Drives are used to propagate the value of output or inout signals at their corresponding clock edge. A drive is an assignment in which the left hand side is a signal in a clocking domain.

 

The syntax to drive a signal is:

 

@delay signal_expression = expression;

or

signal_expression <= expression;

 

The delay optionally specifies the number of clocking events (i.e. cycles) that pass before the signal is driven.
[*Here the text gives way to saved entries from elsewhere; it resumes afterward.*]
One subsystem of SRR9274984.asm1 (Gibbons-Lab/2021_microbiome_course_data), a genome-scale metabolic model of an organism or community that the file does not name: 3 reactions and 4 genes.
The model file names no subsystems; reactions are grouped by the subsystem or pathway that their identifiers have in BiGG, VMH, KEGG or MetaCyc.

- L 2 Aminoadipate 6 semialdehyde + H2O + NAD+ -> L 2 Aminoadipate + 2 H+ + NADH in the cytosol. L-aminoadipate-semialdehyde dehydrogenase (NADH) (EC 1.2.1.31), no gene assigned.
- 2 Oxoadipate + L-Glutamate <-> L 2 Aminoadipate + 2-Oxoglutarate in the cytosol. 2 aminoadipate transaminase (EC 2.6.1.39), encoded by k141_11_5 or k141_38_13 or k141_97_41.
- ATP + CoA + Glutarate -> ADP + Glutaryl-CoA mitochondria + Phosphate in the cytosol. Glutaryl-CoA synthetase (EC 6.2.1.6), encoded by k141_70_6.

Subsystem: Lysine metabolism
[Reaction sequence 13]
(1) Oxaloacetate + Acetyl-CoA => Citrate. Citrate + CoA <=> Acetyl-CoA + H2O + Oxaloacetate (R00351, EC 2.3.3.1, 2.3.3.5). Catalysed by citrate synthase: gltA (RPSI07_1438); 2-methylcitrate synthase: prpC (RPSI07_1428), prpC (RPSI07_mp0086).
(2) Citrate => Isocitrate. Citrate <=> cis-Aconitate + H2O (R01325, EC 4.2.1.3). Catalysed by aconitate hydratase: acnA (RPSI07_1425), acnA (RPSI07_mp0134). Then: Isocitrate <=> cis-Aconitate + H2O (R01900, EC 4.2.1.3). Catalysed by aconitate hydratase: acnA. Alternatively: Citrate <=> Isocitrate (R01324, EC 4.2.1.3). Catalysed by aconitate hydratase: acnA.
(3) Isocitrate => 2-Oxoglutarate. Isocitrate + NADP+ <=> Oxalosuccinate + NADPH + H+ (R01899, EC 1.1.1.42). Catalysed by isocitrate dehydrogenase: icd (RPSI07_0976). Then: Oxalosuccinate <=> 2-Oxoglutarate + CO2 (R00268, EC 1.1.1.42). Catalysed by isocitrate dehydrogenase: icd. Alternatively: Isocitrate + NADP+ <=> 2-Oxoglutarate + CO2 + NADPH + H+ (R00267, EC 1.1.1.42). Catalysed by isocitrate dehydrogenase: icd.

[Reaction sequence 14]
(1) L-Glutamate => L-Glutamyl 5-phosphate. ATP + L-Glutamate <=> ADP + L-Glutamyl 5-phosphate (R00239, EC 2.7.2.11). Catalysed by glutamate 5-kinase: proB (RPSI07_0688).
(2) L-Glutamyl 5-phosphate => L-Glutamate 5-semialdehyde. L-Glutamate 5-semialdehyde + Orthophosphate + NADP+ <=> L-Glutamyl 5-phosphate + NADPH + H+ (R03313, EC 1.2.1.41). Catalysed by glutamate-5-semialdehyde dehydrogenase: proA (RPSI07_0769).
(3) L-Glutamate 5-semialdehyde => (S)-1-Pyrroline-5-carboxylate. L-Glutamate 5-semialdehyde <=> (S)-1-Pyrroline-5-carboxylate + H2O (R03314). Non-enzymatic.
(4) (S)-1-Pyrroline-5-carboxylate => L-Proline. L-Proline + NADP+ <=> (S)-1-Pyrroline-5-carboxylate + NADPH + H+ (R01251, EC 1.5.1.2). Catalysed by pyrroline-5-carboxylate reductase: proC (RPSI07_0828).

[Reaction sequence 15]
(1) Carbamoyl phosphate + L-Ornithine => L-Citrulline. Carbamoyl phosphate + L-Ornithine <=> Orthophosphate + L-Citrulline (R01398, EC 2.1.3.3). Catalysed by ornithine carbamoyltransferase: argF (RPSI07_0913).
(2) L-Citrulline + L-Aspartate => N-(L-Arginino)succinate. ATP + L-Citrulline + L-Aspartate <=> AMP + Diphosphate + N-(L-Arginino)succinate (R01954, EC 6.3.4.5). Catalysed by argininosuccinate synthase: argG (RPSI07_0914).
(3) N-(L-Arginino)succinate => L-Arginine + Fumarate. N-(L-Arginino)succinate <=> Fumarate + L-Arginine (R01086, EC 4.3.2.1). Catalysed by argininosuccinate lyase: argH (RPSI07_1110).

[Reaction sequence 16]
(1) L-Serine => O-Acetyl-L-serine. L-Serine + Acetyl-CoA <=> O-Acetyl-L-serine + CoA (R00586, EC 2.3.1.30). Catalysed by serine O-acetyltransferase: cysE (RPSI07_2215).
(2) O-Acetyl-L-serine + Hydrogen sulfide => L-Cysteine. O-Acetyl-L-serine + Hydrogen sulfide <=> L-Cysteine + Acetate (R00897, EC 2.5.1.47). Catalysed by cysteine synthase: cysK (RPSI07_mp0255).

[Reaction sequence 17]
(1) Pyruvate => (R)-2-Methylmalate. Reaction R07399. No gene of this genome is placed on this step.
(2) (R)-2-Methylmalate => 2-Methylmaleate. (R)-2-Methylmalate <=> 2-Methylmaleate + H2O (R03896, EC 4.2.1.35). Catalysed by 3-isopropylmalate/(R)-2-methylmalate dehydratase large subunit: leuC (RPSI07_1439); 3-isopropylmalate/(R)-2-methylmalate dehydratase small subunit: leuD (RPSI07_1440).
(3) 2-Methylmaleate => D-erythro-3-Methylmalate. 2-Methylmaleate + H2O <=> D-erythro-3-Methylmalate (R03898, EC 4.2.1.35). Catalysed by 3-isopropylmalate/(R)-2-methylmalate dehydratase large subunit: leuC; 3-isopropylmalate/(R)-2-methylmalate dehydratase small subunit: leuD.
(4) D-erythro-3-Methylmalate => 2-Oxobutanoate. 2-Oxobutanoate + CO2 + NADH + H+ <=> D-erythro-3-Methylmalate + NAD+ (R00994, EC 1.1.1.85). Catalysed by 3-isopropylmalate dehydrogenase: leuB (RPSI07_1441).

When no delay is specified, the default is @0, i.e., the current cycle.

 

The signal_expression is either a bit-select, slice, or the entire signal in a clocking that is to be driven (concatenation is not allowed):

 

dom.sig // entire signal

    

dom.sig[2] // bit-select

 

dom.sig[8:2] // slice

 

The expression can be any valid expression that is type compatible with the signal.

 

For example:

 

bus.data[3:0] = 4’h5; // drive on current cycle

@1 bus.data = 8’hz; // wait 1 cycle and then drive

 

The value driven onto an output signal is not applied until the signal’s drive edge (typically the clocking event) plus any output skew has transpired.

 

with:

 

Clocking domain outputs (output or inout) are used to drive values onto their corresponding signals, but at a specified time.  That is, the corresponding signal changes value at the indicated clocking event as modified by the output skew.

 

The syntax to specify a synchronous drive is similar to an assignment:

 

[ ## event_count ] clockvar_expression = expression;

or

clockvar_expression = [ ## event_count ] expression;

 

The clockvar_expression is either or a bit-select, slice, or the entire clocking domain output whose corresponding signal is to be driven (concatenation is not allowed):

 

dom.sig              // entire clockvar

dom.sig[2]           // bit-select

dom.sig[8:2]         // slice

 

The expression can be any valid expression that is assignment compatible with the type of the corresponding signal.

 

The event_count is an integral expression that optionally specifies the number of clocking events (i.e. cycles) that must pass before the statement executes.  Specifying a non-zero event_count blocks the current process until the specified number of clocking events have elapsed otherwise the statement executes at the current time.  The event_count uses a syntax similar to the cycle-delay operator (see Section 13.10), however, the synchronous drive uses the clocking domain of the signal being driven and not the default clocking.

 

The second form of the synchronous drive uses the intra-assignment syntax.  An intra-assignment event-count specification also delays execution of the statement, but the right-hand side expression is evaluated before the process blocks, instead of after.

 

Examples:

 

bus.data[3:0] = 4’h5;      // drive in current cycle

##1 bus.data = 8’hz;       // wait 1 (bus) cycle and then drive

##[2]; bus.data = 2;       // wait 2 default clocking cycles, then drive

bus.data = ##2 r;          // sample r, wait 2 (bus) cycles, the drive

 

Regardless of when the drive statement executes (due to event-count delays), the driven value is assigned to the corresponding signal only at the time specified by the output skew.